Dicho de otra forma, Los nacionalistas hindúes de la India buscaron a través de la iconoclasia erigir un pasado imaginado sobre las ruinas modernas, reestructurando y reconceptualizando los espacios públicos. En resultado, El nacionalismo hindú centró sus esfuerzos en implementar acciones basadas en el resarcimiento del agravio y el deseo de corregir o vengar los errores del pasado, acusando a los intelectuales y figuras que intenten matizar la historia musulmana de la India de estar blanqueando los registros históricos, llamándolos cipayos que vendría a ser una especie de sinónimo de malinches, vendidos o colaboracionistas. Este esfuerzo es respaldado muchas veces por una avalancha de propaganda, que incluye mensajes virales de WhatsApp, videos, publicaciones en Facebook, tweets e historias presentadas en noticieros con información distorsionada o exagerada.

Casos como estos, nos hacen pensar en qué tanto tiempo debe pasar para que un símbolo de opresión se convierta en un gran símbolo de historia, arte o arquitectura, tal y como muestra la solicitud en Charge.org dedicada a pedir la destrucción del acueducto de Segovia con más de 2000 años de antigüedad, o por lo menos eliminar cualquier acto de conmemoración en él.

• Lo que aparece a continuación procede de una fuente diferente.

Paper: PMC6894128
Gene lists read by software from the paper's tables and supplementary files (Rummagene). Names were converted to human gene symbols, whatever the organism studied; row order is not kept.

Column: 12885_2019_6384_MOESM4_ESM.csv--Log-rank_test_of_immune_response_related_pathways_in_EGFR-MUT_LGGs
Caption: clinical outcomes both in EGFR-MUT and EGFR-WT cases (FDR < 0.05). A total of 3**4**  Additional file 4: Table S4. PPI hub genes. The identified hub genes and the outputs of Log-rank tests. (CSV 166 kb)
Genes (1064): GRPEL1 ALCAM CFB SLC1A5 PTX3 SLC7A1 PTAFR CD59 MMP15 ROS1 NOD2 TRAT1 GADD45A CCL5 IL23A ITGB7 IL2RA AP2S1 CSF2 GPR83 BIRC2 ITGA5 TNC PDAP1 PTH1R PDPN PTGER4 APOBEC3G ELANE VEGFA AQP9 LAP3 BCAT1 UROD EREG SRC SLC39A8 MMP14 P2RX4 HSPA5 ALAS1 TYK2 ATF3 SPHK1 NINJ1 CFH CASP3 IL18BP PRKCG DUSP1 SERPINB6 SDC4 ST3GAL4 FFAR2 NXF1 VCAM1 ELF4 HDAC9 VIP PRSS36 BRCA1 F2 CCR2 PELI1 CDKN1A SLC2A3 PIK3CG CD40LG NPFFR2 HPN CX3CL1 DUSP5 CSF1 MCL1 DNTT NFE2L2 PER1 S100A1 ADGRE1 LAMP3 PARP12 IL1A FZD5 BATF2 PPIF MXD1 PROCR TLR3 SHOX2 AXL ETFBKMT GPC3 DGKG CNP CASP8 EDN1 IFI30 ABCA1 DEGS1 CD47 TLR1 ME1 KLF6 CASP1 TNFRSF1A CCL19 CLEC5A AHR CNTFR GPR132 NR4A1 DARS1 KDM6B CR1 KLK1 PSMA2 TNFSF15 SLC31A1 MAFF APOC1 CLU BEST1 SRI PML GSTO1 SIK1 NOS2 FCGR1A ETV4 IL10RA FOS ATP2C1 P4HA1 IL6ST PTPN2 CMKLR1 L3MBTL4 MYD88 RFC4 CCNL1 PTPN11 JUN LRIG1 PIM1 INHBE INHBA HSPA2 SLC16A6 TRIM21 HLA-B NDRG1 OAS2 HUWE1 IL18 MYO1C HAX1 RORA HK2 LGALS3BP SLC2A6 PHEX DUSP6 DUSP2 CXCR3 BRPF3 RNF4 PALM2AKAP2 IFITM1 BSG ITGAV BMPR2 GGH TRIM5 SLC29A2 S100A9 TIAM1 F5 YKT6 CDC42SE2 SELE NCOA3 BCL2L1 CD36 DOCK9 TNFAIP6 ENO2 IRAK2 DDX21 MAOA ADAM19 SOCS2 AGER VAMP8 EIF4G3 FURIN COCH PIK3CA UCK2 APBB1 SLC28A2 IL33R SAMD9L IL12A PPP1R15A IL13 GNB4 CXCL3 PFKP CYB5B HLA-A LTBR CSF2RA CHKA TGFB1 KIF2A IKZF2 CCRL2 HLA-F EIF3D CKAP4 TAPBP EIF2S3 SRGN INHBB IER2 AKAP10 CDKN1C VCPIP1 ALDOA LCLAT1 SPP1 COL6A1 ZC3H12A OLR1 CD69 SIRT6 LTB TRIM14 BHLHE40 CASP10 IRF1 SLC6A12 RAPGEF6 CCL7 HSPA1A ASNS SYNGR2 RPN1 F7 CRLF2 C3 SNX9 PLK2 IL9R SPR MARCO MUC1 CTSO FPR1 PSME1 F2RL1 FN1 NKX2-5 TIPARP IFI44 NTRK3 P2RY14 OAS1 RRAD RCAN1 IL27RA GLMN PPP4C PRDM4 JAG1 HIF1A CSF3R TLR7 GLS NPM1 LGMN ITK TMBIM6 THY1 HAS2 RIPK2 EMP1 CDKN2B IFI44L HSPA13 C1QA MSX1 PMEPA1 TNFRSF21 IRF5 CASP5 EEF1AKMT1 IL18RAP TUBA4A RHOB CD8B CD8A ZBTB10 KCNIP3 E2F5 SNX14 TFPI2 SOCS5 IL13RA1 JUNB CTLA4 PPAT GALNT1 EIF5A OASL IL7 B4GALT5 RIGI LPAR1 CD274 BID SLC7A2 FUT4 SLC6A8 MEP1A A2M CD44 CCNE1 CCL17 CDC6 FCER1G SSPN SCARF1 F10 JAK2 S100A12 IL10 EGR3 PLA2G7 SWAP70 CFP SULT1A1 ARID5B FOSL1 IL3RA IL11 F2R STAT1 TGM2 FAH FMO1 CDKN2A C3AR1 CIITA ECM1 NCOA7 HOPX CDC34 BCL3 ITGAE SCN1B IL18R1 BTG2 IL1B STAT2 PLPP3 GLIPR2 MAP3K8 ITIH1 ISG20 XPNPEP1 RPS19 IFITM2 NPTX2 PIK3R5 HLA-DOA ABCE1 IL17RB IL17RA XAF1 CA2 RGS1 ACVR1B ACAA1 SERPINB2 MEFV ENPP1 PREP CD3G IFIT3 IER3 IFITM3 NR4A2 CDK5R1 GCH1 GBP6 DOCK10 PTCH1 PTPN1 ISG15 CD247 KCNMB2 APOA4 CD79A EHD1 GP1BA RHOG G0S2 STX4 TNFRSF9 IRF6 ARL4A DCBLD2 ADAR PLG WAS SPPL2A CEBPG ICOS FEN1 ADAM9 PSMC3 CTSB RNF31 IL2RG BST2 ICOSLG NCK1 RELA CR2 KLKB1 IKBKB GMPR DLG4 FGR PSMB9 RPL9 WIZ ZNFX1 RELB SIT1 HYAL2 PARP14 EIF2AK2 SLC11A2 FKBP4 TRIM26 UBE2D1 ICAM1 KCNIP2 CYP1A1 OLFM1 HNF4A EGFR PARP9 RNF144B PDE4B BIRC3 CDK2 IL7R LPAR6 MVP PLAUR SPOCK2 PLSCR1 GPD2 EIF3A CD74 CXCR6 YRDC LRRC8C NRP1 SQSTM1 GPX4 C5AR1 PTGER2 IFI35 RET IL6 KLF2 SLC1A2 MAPKAPK2 LAMB3 SH3BGRL2 IRF9 RBCK1 CCR5 BCL2A1 CD79B RABGAP1L TRIB1 PLA2G4A EBI3 ACTN2 FDX1 IL2 RPS9 NFAT5 PLAT GABARAPL1 OPRK1 CYFIP1 TST HLA-DMA APLP1 POU2F1 LTA4H CASP7 NDP PRCP PPT1 EPHX1 SPI1 MSC AHCY NCS1 MMP9 TLR2 SOCS3 TNFRSF18 PSEN1 FYB1 TLR6 TNFRSF8 STAT4 TAP1 TNFAIP8 PNP MTHFD2 SPRED2 CCL13 NFKBIZ OGFR PTGIR IRF8 GFPT2 CXCL6 SELP BTG3 IRF4 ISOC1 PTPN6 BCL2L11 AREG HTR7 ZEB1 ARRB2 IFNGR1 AMD1 CHST2 C1S CASP9 APOBEC3F TFRC ATP2B1 GAL FCGR2B LITAF PCSK9 TNFSF9 CALCRL PDCD2L DDX60 PLA2G2A MOV10 USP8 NUP58 STAT3 ODC1 CCL2 PVR NFKB2 PLEC CD3E ZFPM2 ATP6V1F DENND5A ICAM4 PRPF3 IL15RA CD55 IGF2R HPCAL4 NOTCH4 KIF1B IL12B LATS2 ZBP1 PNPT1 MMP8 PARP2 BANK1 GZMK BMP2 GRB2 GPR183 GCNT1 HLA-C PENK PLIN2 NFKBIE MSR1 CD1D AKT1 RXRB TENT5A F8 CD82 GP9 CCK NOP2 PTRH2 ZAP70 F2RL2 CD96 TNFRSF4 TMEM140 PRKCH GZMB FYN SCG3 NMUR1 CTSC DHX58 ID1 CARTPT CEBPD MYO1E PUS1 NT5E HLA-DRB1 ELF1 IGSF6 BTG1 GBP4 ITIH5 RHOH CSF3 SLC25A28 NPTXR TRAFD1 TRAF2 DPP4 IL1R1 FASLG CD38 CYB5R1 GBP2 BPGM NR4A3 CCND3 PDGFC SERPING1 IL12RB1 CLCF1 TIMP2 IFNG PRKCD BCL10 APOM SH2B3 LY75 RGS16 NFKB1 ACVR2A PRAF2 PSME2 CST7 EGR1 FOSB ANXA4 RNF19B CCR7 CCL20 CDCP1 SPSB1 TNF OSM USP16 RRAGD NLRP3 CD4 CDA ST3GAL5 LCK ETS2 SMAD3 CSRP1 GEM CTSD GNB2 IRF2 OSMR LY86 CAPG SAT1 KLHDC3 PLCL1 CXCL10 TNIP1 PCDH7 MMP12 TARS1 FAS TMPRSS6 NME1 IER5 IL2RB ATOX1 BATF IRF7 ADRM1 SERPINC1 CDC5L PHLDA1 LGALS3 NFKBIA IL9 RAB27A FGF18 DRAM1 LDLR ITGB8 TPD52 IFI27 FCN1 HBEGF ID2 CBL SLC25A4 CCL11 KLF4 LEPR SERPINE1 XBP1 CALM3 FOSL2 H2AX ITGB2 CSF2RB ONECUT1 GNG2 MAP6 ENO3 TNFSF10 PDLIM3 SMPDL3A PRSS3 DCPS ACVRL1 EIF5 CCN1 XCL1 HLA-DQA1 LAMP2 SHE DYRK2 NCF4 B2M DOCK4 KCNH2 REG1A BCL6 CXCL9 ITGAL ANG MRPL3 EPCAM EIF3J POLE3 USP14 CD46 KLF10 RCE1 NCR1 SEMA4D HLA-DOB CXCL1 MRPL23 PLPP1 ATP6V1C1 RNH1 MMP13 UMPS TGFB2 PSMB2 CCND1 TACR1 UBA7 MX1 DGAT1 IRS2 PDLIM5 SCN9A CSK STARD3 RABIF B4GALT1 EMP3 TSC22D1 TMT1B MX2 UBE2N STIP1 RARS1 SGK1 USP18 HMOX1 ITGA6 NMI PRKACA PPP2CB MAP3K7 CD40 STAM2 IDO1 MTIF2 CD48 APOL6 APLNR C1QC HLA-E PHTF2 PHLDA2 LCP2 EOMES PSMB10 CCL24 COL4A2 CD83 PFN1 ADM CD3D GMFB KYNU GNGT2 LIF HIPK2 TNFAIP3 SLAMF7 CP LRP1 C9 TGFBRAP1 TPBG CCR4 LTF TNFSF11 LHX2 CXCL11 ETS1 LIPA C4BPB CD7 RASGRP1 LYN SERPINB8 PPP1R2 EIF4E3 PANX1 COL2A1 TANK MT2A POLR2H ERAP2 EIF1 SOCS1 WARS1 FLT3LG RAF1 PTPRE NUB1 RPS3A SIGMAR1 GADD45B IGF1R ATP2A2 AQP3 TRIP10 CTSZ CTSS PDP1 FGL2 SYT11 MARCKS PLAGL1 HLA-DMB TXNIP MAP2K3 UBE2L6 IFNGR2 NFIL3 PROK2 ST8SIA4 RPL39 RSAD2 NLRC5 GPR18 CCR1 CD2 TYRO3 TGIF1 TWSG1 HES1 PCLO PRNP TACR3 CBLB IKZF4 SGMS2 STAT5A TNFRSF1B CFLAR MYC TCHH ADRA2B CD9 IL15 TTC39B TRAF1 EGR2 P2RY2 STK25 GCA AARS1 LTA GPX3 SPRY4 CDO1 ABI1 GABBR1 RTP4 SLAMF1 PTPRD KCNJ2 MGAT1 IL4 TRIM25 KRT1 HLA-DRA SAMD9 ANXA5 MAPK8IP2 KLF9 CALM1 USP15 CD28 CCND2 CD86 CTSH TNFAIP2 SNN HLA-G NUP93 CISH SECTM1 FJX1 ABCB1 PFKFB3 GPR65 SELENOW PTPRC PDGFB ITGA4 GATA1 C1R CEBPB WLS CDH13 BCL2 CD81 CREG1 CXCL2 MBL2 HNRNPU UPP1 ITGB3 BAK1 CPM BDKRB1 VAMP5 SLC4A4 IFIT1 MAP4K1 TNIP2 F3 PRKCB RNF213 IFIH1 ADORA2B SELL RPL3L IL16 SP110 DUSP4 CRTAM MET GATA3 TUBB2A C2 NOD1 PNRC1 LY6E DYRK3 IL1R2 DGKH AUTS2 REL IFIT2 PTGS2 MARK2 RIPK1 TAP2 GZMA LYSMD2 CD14 IL4R IGFBP2 ACHE CCL22 GALM IL10RB HCLS1 S100A13 HYCC2 HRH1 CASP4 DHRS3 SAMHD1 TOR1B KLRK1 CCL4 CYBB HERC6 STAB1 OAS3 KLRD1 BATF3 P2RX7 PLAU AMACR TDRD7 SOD2 PSMB8 CD80 ITGAM SLC31A2 POLG2 TIMP1 CXCL13 CAPN3 PRF1 PSMA3 GUCY1B1 ZFP36 PLEK MT3 EPSTI1 CLCN2 PF4 CD70 CMPK2 CLTB TNFRSF12A

Column: 12885_2019_6384_MOESM2_ESM.csv--row_names_tT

La razón detrás de esta petición es que dicho monumento según el creador de la campaña, recuerda la opresión y conquista romana sobre Hispania. No obstante, aunque esta propuesta puede ser más una especie de sátira a la forma en que estamos abordando la historia en la actualidad, es una muestra de cómo los límites de la iconoclasia pueden estirarse sin la debida reflexión.

De igual forma, cómo podemos estar seguros de qué un acto de iconoclasia está justificado en pos de defender determinada lucha social, tal y como ocurrió en 1914 cuando la sufragista Mary Richardson atacó con un cuchillo a la Venus del espejo de Velázquez, con el fin de que trascendiera su protesta contra el encarcelamiento de una de sus compañeras. Este hecho marcó un precedente entre cierta parte de las activistas feministas de la época, las cuales atacaron 140 obras en medio año.

En resumen, el arte en sus diferentes expresiones, con su presencia inmóvil y su espíritu simbólico, siempre ha sido una víctima recurrente en la confrontación de dos posturas contrarias. Lo vemos ahora pero también lo hemos visto en la destrucción de los templos de Bel y Baal en Palmira por parte del Estado islámico. Esto se debe a que el arte siempre es vulnerable debido a que su destrucción provoca respuestas y afecta profundamente la idiosincrasia de una sociedad. Sin embargo, este caso nos muestra como una interpretación extrema y retroactiva del pasado puede tener consecuencias adversas en la conservación del legado histórico en el presente.

CONCLUSIONES

Lo único que queda claro, es que borrar el pasado no necesariamente reforma el presente, por lo que, si bien la acción colectiva de destruir un monumento si puede ser parte del cambio, no es el fin último de este. En otras palabras, la sociedad de Bristol será tan racista o poco racista con o sin la estatua de un esclavista. Además, si nos empeñamos en juzgar todas las obras del pasado bajo la lupa de nuestros estándares morales e ideológicos actuales, prácticamente ningún monumento a una persona podría conservarse, en la medida de que confrontamos la peor versión de las personas representadas, con la supuesta mejor versión de nosotros mismos, en un tipo de crítica monocromática de blanco o negro, la cual no admite un análisis de los grises y los contextos que acompañan la vida de una persona. De alguna manera, bajo esos estándares solo podríamos erigir monumentos de personas previamente idealizadas a través del mito.

Sin embargo, nada hace pensar que la iconoclastia vaya a pasar a la historia, puesto que esta no es un fenómeno fugaz, menos en una era donde la post-verdad se está instalando como paradigma y los relatos se están configurando a través de posturas rígidas y en confrontación directa.